La actual derecha radical maneja hábilmente los miedos que suscita un mundo incierto e identifica “enemigos” para explicar los males de los “perdedores” en el capitalismo global: asocia el desempleo a la inmigración, adjudica el terrorismo a los musulmanes, vincula la criminalidad y el vandalismo a un exceso de extranjeros, denuncia la corrupción como rasgo distintivo de la clase política, y atribuye las peores condiciones de vida a las decisiones de los tecnócratas, sobre todo aquellos que están “arriba” en la lejana Bruselas. Esgrime su nacionalismo xenófobo como una salida viable a la crisis social y de valores, producto, según ella, de la globalización y la Unión Europea. No es la expresión política de una determinada clase o sector social, porque su propuesta encuentra eco en diferentes estratos de la sociedad, incluidos los obreros. El ascenso de estas fuerzas de derecha radical se basa en la aceptación, por importantes sectores de la sociedad europea, de la exclusión y la represión de quienes no son de origen europeo.

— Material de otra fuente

Model Exported from COBRA Toolbox (danielriosgarza/hungerGamesModel): Central Metabolism
Organism: Bacteroides thetaiotaomicron VPI-5482
31 reactions and 58 genes.

reaction | equation | compartment | EC | gene rule | PMID
ALCD2x: alcohol dehydrogenase (ethanol) | NAD+ + Ethanol <-> H+ + NADH + Acetaldehyde | cytoplasm | 1.1.1.1 | BT_0535 or BT_4512 | -
ATPS4: ATP synthase (four protons for one ATP) | phosphate [cytoplasm] + ADP [cytoplasm] + 4 H+ [extracellular] -> H2O [cytoplasm] + 3 H+ [cytoplasm] + ATP(4-) [cytoplasm] | several | 3.6.3.14 | BT_0711 and BT_0712 and BT_0714 and BT_0715 and BT_0716 and BT_0717 and BT_0718 and BT_0719 | -
ACKr: acetate kinase | ATP(4-) + Acetate <-> ADP + Acetyl phosphate | cytoplasm | 2.7.2.1 | BT_3693 | -
PTAr: phosphotransacetylase | phosphate + Acetyl-CoA <-> CoA + Acetyl phosphate | cytoplasm | 2.3.1.8 | BT_3692 | -
PPK2: polyphosphate kinase | ATP(4-) + Diphosphate -> ADP + Inorganic triphosphate | cytoplasm | 2.7.4.1 | BT_0541 or BT_2019 | -
CYTBD: cytochrome oxidase bd (ubiquinol-8: 2 protons) | 2 H+ [cytoplasm] + 0.5 O2 [cytoplasm] + Ubiquinol-8 [cytoplasm] -> H2O [cytoplasm] + 2 H+ [extracellular] + Ubiquinone-8 [cytoplasm] | several | 1.10.3.- | BT_3053 or (BT_1209 and BT_1210) | -
GLYCTO2: Glycolate oxidase | Ubiquinone-8 + Glycolate -> Ubiquinol-8 + Glyoxylate | cytoplasm | - | BT_4455 | -
GLYCTO4: Glycolate oxidase | 2-Demethylmenaquinone 8 + Glycolate -> 2-Demethylmenaquinol 8 + Glyoxylate | cytoplasm | - | BT_4455 | -
LDH_D: D-lactate dehydrogenase | NAD+ + D-Lactate <-> H+ + pyruvate + NADH | cytoplasm | 1.1.1.28 | BT_1575 | -
LDH_L: L-lactate dehydrogenase | NAD+ + L-Lactate <-> H+ + pyruvate + NADH | cytoplasm | 1.1.1.27 | BT_4455 and BT_4456 and BT_4457 | -
PFL: pyruvate formate lyase | pyruvate + CoA -> Acetyl-CoA + Formate | cytoplasm | 2.3.1.54 | (BT_1055 and BT_2955) or (BT_4738 and BT_1055) or (BT_2955 and BT_2956) or (BT_4737 and BT_4738) | -
POR4i: Pyruvate-flavodoxin oxidoreductase, irreversible | H+ + pyruvate + CoA + Oxidized ferredoxin -> CO2 + Acetyl-CoA + Reduced ferredoxin | cytoplasm | 1.2.7.1 | BT_1747 | -
HYD4: hydrogen:ferredoxin oxidoreductase | Reduced ferredoxin <-> Oxidized ferredoxin + H2 | cytoplasm | 1.12.7.2 | BT_1210 or BT_0124 or BT_1834 | -
HYD1: hydrogenase (ubiquinone-8: 2 protons) | 2 H+ [cytoplasm] + Ubiquinone-8 [cytoplasm] + H2 [cytoplasm] -> 2 H+ [extracellular] + Ubiquinol-8 [cytoplasm] | several | 1.18.99.1 | BT_1210 or BT_0124 or BT_1834 | -
POX: pyruvate oxidase | H2O + pyruvate + Ubiquinone-8 -> CO2 + Acetate + Ubiquinol-8 | cytoplasm | 1.2.2.2 | BT_1820 and BT_1822 | -
ME2: malic enzyme (NADP) | NADP+ + L-Malate -> pyruvate + NADPH + CO2 | cytoplasm | 1.1.1.40 | BT_1969 | -
MGSA: methylglyoxal synthase | Dihydroxyacetone phosphate -> phosphate + Methylglyoxal | cytoplasm | 4.2.3.3 | BT_1098 or BT_2150 | -
ALR2: aldose reductase (methylglyoxal) | H+ + NADPH + Methylglyoxal -> NADP+ + Acetol | cytoplasm | 1.1.1.21 | - | -
LGTHL: lactoylglutathione lyase | Methylglyoxal + Reduced glutathione -> (R)-S-Lactoylglutathione | cytoplasm | 4.4.1.5 | BT_1580 | -
MMM2r: Methylmalonyl-CoA mutase | Succinyl-CoA <-> (R)-Methylmalonyl-CoA | cytoplasm | 5.4.99.2 | BT_2090 and BT_2091 | -
MME: methylmalonyl-CoA epimerase | (R)-Methylmalonyl-CoA <-> (S)-Methylmalonyl-CoA | cytoplasm | 5.1.99.1 | BT_1685 | -
MMCD: Methylmalonyl-CoA decarboxylase | H+ + (S)-Methylmalonyl-CoA -> CO2 + Propanoyl-CoA | cytoplasm | 4.1.1.9 | BT_1686 and BT_1689 and BT_4415 | -
NADH5: NADH dehydrogenase (ubiquinone-8 ) | H+ + NADH + Ubiquinone-8 -> NAD+ + Ubiquinol-8 | cytoplasm | 1.6.5.3 | BT_1537 | -
NADH9: NADH dehydrogenase (demethylmenaquinone-8 & 0 protons) | H+ + NADH + 2-Demethylmenaquinone 8 -> NAD+ + 2-Demethylmenaquinol 8 | cytoplasm | 1.6.5.3 | BT_1537 | -
OAADC: oxaloacetate decarboxylase | H+ + Oxaloacetate -> pyruvate + CO2 | cytoplasm | 4.1.1.3 | (BT_1696 and BT_1697 and BT_1698) or BT_1689 or BT_4415 | -
PPA_1: inorganic diphosphatase (one proton translocation) | H2O [cytoplasm] + Diphosphate [cytoplasm] -> 2 phosphate [cytoplasm] + H+ [extracellular] | several | 3.6.1.1 | BT_3411 | -
CYTBD2: cytochrome oxidase bd (menaquinol-8: 2 protons) | 2 H+ [cytoplasm] + Menaquinol 8 [cytoplasm] + 0.5 O2 [cytoplasm] -> H2O [cytoplasm] + 2 H+ [extracellular] + Menaquinone 8 [cytoplasm] | several | 1.10.3.- | BT_3053 or (BT_1209 and BT_1210) | -
GLYCTO3: Glycolate oxidase | Menaquinone 8 + Glycolate -> Menaquinol 8 + Glyoxylate | cytoplasm | - | BT_4455 | -
QMO3: quinol monooxygenase (menaquinol 8) | Menaquinol 8 + 2 O2 -> 2 H+ + Menaquinone 8 + 2 Superoxide anion | cytoplasm | - | BT_3054 and BT_3055 | -
NADH10: NADH dehydrogenase (menaquinone-8 & 0 protons) | H+ + NADH + Menaquinone 8 -> NAD+ + Menaquinol 8 | cytoplasm | 1.6.5.3 | BT_1537 | -
NADH17: NADH dehydrogenase (menaquinone-8 & 3 protons) | 4 H+ [cytoplasm] + NADH [cytoplasm] + Menaquinone 8 [cytoplasm] -> NAD+ [cytoplasm] + 3 H+ [extracellular] + Menaquinol 8 [cytoplasm] | several | 1.6.5.3 | BT_4058 and BT_4059 and BT_4060 and BT_4061 and BT_4062 and BT_4063 and BT_4064 and BT_4065 and BT_4066 and BT_4067 | -

Genes: BT_3693, BT_0535, BT_4512, BT_0711, BT_0712, BT_0714, BT_0715, BT_0716, BT_0717, BT_0718, BT_0719, BT_3053, BT_1209, BT_1210, BT_4455, BT_0124, BT_1834, BT_1575, BT_4456, BT_4457, BT_1580, BT_1969, BT_1098, BT_2150, BT_1686, BT_1689, BT_4415, BT_1685, BT_2090, BT_2091, BT_1537, BT_4058, BT_4059, BT_4060, BT_4061, BT_4062, BT_4063, BT_4064, BT_4065, BT_4066, BT_4067, BT_1696, BT_1697, BT_1698, BT_1055, BT_2955, BT_4738, BT_2956, BT_4737, BT_1747, BT_1820, BT_1822, BT_3411, BT_0541, BT_2019, BT_3692, BT_3054, BT_3055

Sin embargo, los otros no solo son rechazados por el francés Le Pen o el flamenco Filip Dewinter: el conjunto de la dirigencia política europea, acompañando y promoviendo los sentimientos de gran parte de la población de sus países, ha decidido impedir que los pobres ingresen al Primer Mundo. A mediados de 2008 los ministros del Interior de los Estados miembros de la Unión Europea aprobaron la polémica ley que determina los procedimientos para expulsar a inmigrantes sin papeles. A través de esta sanción se institucionaliza el encierro de los extranjeros por vía administrativa hasta un máximo de dieciocho meses, en los cerca de 170 centros de retención para inmigrantes. El mismo destino les espera a los menores que no estén acompañados por adultos. Dentro de ese período, los detenidos son deportados a sus países de origen.